A grief-sticken Gabrielle is taunted by Callisto

I’m pretty sure that the trend of the musical episode in modern television actually started with Chicago Hope. You don’t have Mandy Patinkin (or at least, you didn’t then) as one of your male leads without going out of your way to find excuses to have him sing. Nobody seems to remember that one, though. The one everyone remembers, of course, is “Once More, With Feeling,” the musical episode of Buffy the Vampire Slayer. I’m not here to diss on OMWF, it’s terrific. Definitely the best of the lot, song-wise. But somewhere between the two (and predating OMWF by a good two years) there was “Bitter Suite,” the first of two musical episodes of Xena: Warrior Princess

“Bitter Suite” was the climax of a long game storyline. For those of you who need catching up, Xena (Lucy Lawless) used to be a fearsome warlord, but then she had a come-to-Jesus (or, in her case, Hercules), and switched teams. She and her bestie Gabrielle (Renee O’Connor) roam the countryside, getting in adventures and helping people. They adventure with friends along the way, and the occasional god. When they first got together, it was kind of a hero/sidekick situation. Gabrielle was this kid from a small town, with big dreams, and when Xena swung through her wee hamlet, Gabrielle begged the Warrior Princess to let her come with.

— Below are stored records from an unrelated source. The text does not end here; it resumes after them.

Cardiolipin Biosynthesis CL(a-13:0/i-14:0/18:0/i-19:0) (SMP0559379, PW591363)

Organism: Bos taurus
Category: Metabolite Pathway / Metabolic
Propagated by homology from SMP0388188

Description:
Cardiolipin (CL) is an important component of the inner mitochondrial membrane where it constitutes about 20% of the total lipid composition. It is essential for the optimal function of numerous enzymes that are involved in mitochondrial energy metabolism (Wikipedia). Cardiolipin biosynthesis occurs mainly in the mitochondria, but there also exists an alternative synthesis route for CDP-diacylglycerol that takes place in the endoplasmic reticulum. This second route may supplement this pathway. All membrane-localized enzymes are coloured dark green in the image. First, dihydroxyacetone phosphate (or glycerone phosphate) from glycolysis is used by the cytosolic enzyme glycerol-3-phosphate dehydrogenase [NAD(+)] to synthesize sn-glycerol 3-phosphate. Second, the mitochondrial outer membrane enzyme glycerol-3-phosphate acyltransferase esterifies an acyl-group to the sn-1 position of sn-glycerol 3-phosphate to form 1-acyl-sn-glycerol 3-phosphate (lysophosphatidic acid or LPA). Third, the enzyme 1-acyl-sn-glycerol-3-phosphate acyltransferase converts LPA into phosphatidic acid (PA or 1,2-diacyl-sn-glycerol 3-phosphate) by esterifying an acyl-group to the sn-2 position of the glycerol backbone. PA is then transferred to the inner mitochondrial membrane to continue cardiolipin synthesis. Fourth, magnesium-dependent phosphatidate cytidylyltransferase catalyzes the conversion of PA into CDP-diacylglycerol. Fifth, CDP-diacylglycerol--glycerol-3-phosphate 3-phosphatidyltransferase synthesizes phosphatidylglycerophosphate (PGP). Sixth, phosphatidylglycerophosphatase and protein-tyrosine phosphatase dephosphorylates PGP to form phosphatidylglycerol (PG). Last, cardiolipin synthase catalyzes the synthesis of cardiolipin by transferring a phosphatidyl group from a second CDP-diacylglycerol to PG. It requires a divalent metal cation cofactor.

Proteins:
Glycerol-3-phosphate dehydrogenase [NAD(+)], cytoplasmic (GPD1, Q5EA88); Glycerol-3-phosphate dehydrogenase [NAD(+)], cytoplasmic (GPD1, Q2HJE6); Phosphatidate cytidylyltransferase 2 (CDS2, A0JNC1); CDP-diacylglycerol--glycerol-3-phosphate 3-phosphatidyltransferase, mitochondrial (PGS1, Q2KJ28); Glycerol-3-phosphate acyltransferase; 1-Acyl-sn-glycerol-3-phosphate acyltransferase epsilon; Phosphatidylglycerophosphatase and protein-tyrosine phosphatase 1; Cardiolipin synthase

Genes in the diagram:
GPAM, AGPAT4, PTPMT1, CRLS1

Metabolites:
Anteisotridecanoyl-CoA; CDP-DG(a-13:0/i-14:0); Coenzyme A; Cytidine monophosphate; Cytidine triphosphate; Dihydroxyacetone phosphate; Glycerol 3-phosphate; Hydrogen Ion; Isotetradecanoyl-CoA; LysoPA(a-13:0/0:0); NAD; NADH; PA(a-13:0/i-14:0); PG(16:0/16:0); PGP(a-13:0/i-14:0); Phosphate; Pyrophosphate; Water

Reactions among these elements:
1. Dihydroxyacetone phosphate + NADH => Glycerol 3-phosphate + NAD; enzyme: Glycerol-3-phosphate dehydrogenase [NAD(+)], cytoplasmic (GPD1)
2. Anteisotridecanoyl-CoA + Glycerol 3-phosphate => Coenzyme A + LysoPA(a-13:0/0:0); enzyme: Glycerol-3-phosphate acyltransferase
3. LysoPA(a-13:0/0:0) + Isotetradecanoyl-CoA => PA(a-13:0/i-14:0) + Coenzyme A; enzyme: 1-Acyl-sn-glycerol-3-phosphate acyltransferase epsilon
4. Cytidine triphosphate + PA(a-13:0/i-14:0) => Pyrophosphate + CDP-DG(a-13:0/i-14:0); enzyme: Phosphatidate cytidylyltransferase 2
5. CDP-DG(a-13:0/i-14:0) + Glycerol 3-phosphate => PGP(a-13:0/i-14:0) + Cytidine monophosphate; enzyme: CDP-diacylglycerol--glycerol-3-phosphate 3-phosphatidyltransferase, mitochondrial

References:
PMID 16305752, PMID 16276094, PMID 19393038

An early days (S1) shot of Xena and Gabrielle, standing with Argo, Xena's horse

The show evolved, the characters evolved, and the relationship evolved. The fact that they were basically a married couple occurred to the fandom before it did the writers of the show, but the writers and the actresses were both keen to lean into the idea. We never saw them making out, and lord knows they both took lovers over the course of the show (for a show that became so iconic in the lesbian community, I feel it is important to remember that technically, they were both bisexual), but they were definitely each others’ other halves. Sororal, sapphistical, whatever—it was a beautiful relationship.

“Bitter Suite” happened in the second half of the third season. By now, the show had found its legs, knew what it was doing, and wasn’t playing around. One of the things I liked about it was its ability (at least, at that point) to walk the line between heavy and campy. Season 3, in particular, I thought was good at finding that balance. Also, for me, it was never about Xena. She may have been the titular character, but I was there for Gabrielle, especially S3 Gabrielle. Gabrielle was an early poster child for character development. She started out as a wide-eyed kid who was more of a plot device than anything else.

By S3, she had a definitive personality, very different from her TV wife. She had learned to fight (with a staff, so though she did lots of bad-guy-bashing, she drew no blood and never deliberately killed anyone), was an Amazon princess, and she had styled herself as a bard, writing down their adventures. As a bonus, while no longer wet behind the ears, Gabrielle was the optimistic one, the one who genuinely believed that everyone they met would be their new friend. Xena may have walked the path of redemption, but Gabrielle was the one with the pure heart. Not only that, but as far as partners go, for all the love that was there, Xena was often quite crappy to Gabrielle. The show owned it later, but this whole story arc was a bigtime demonstration of that.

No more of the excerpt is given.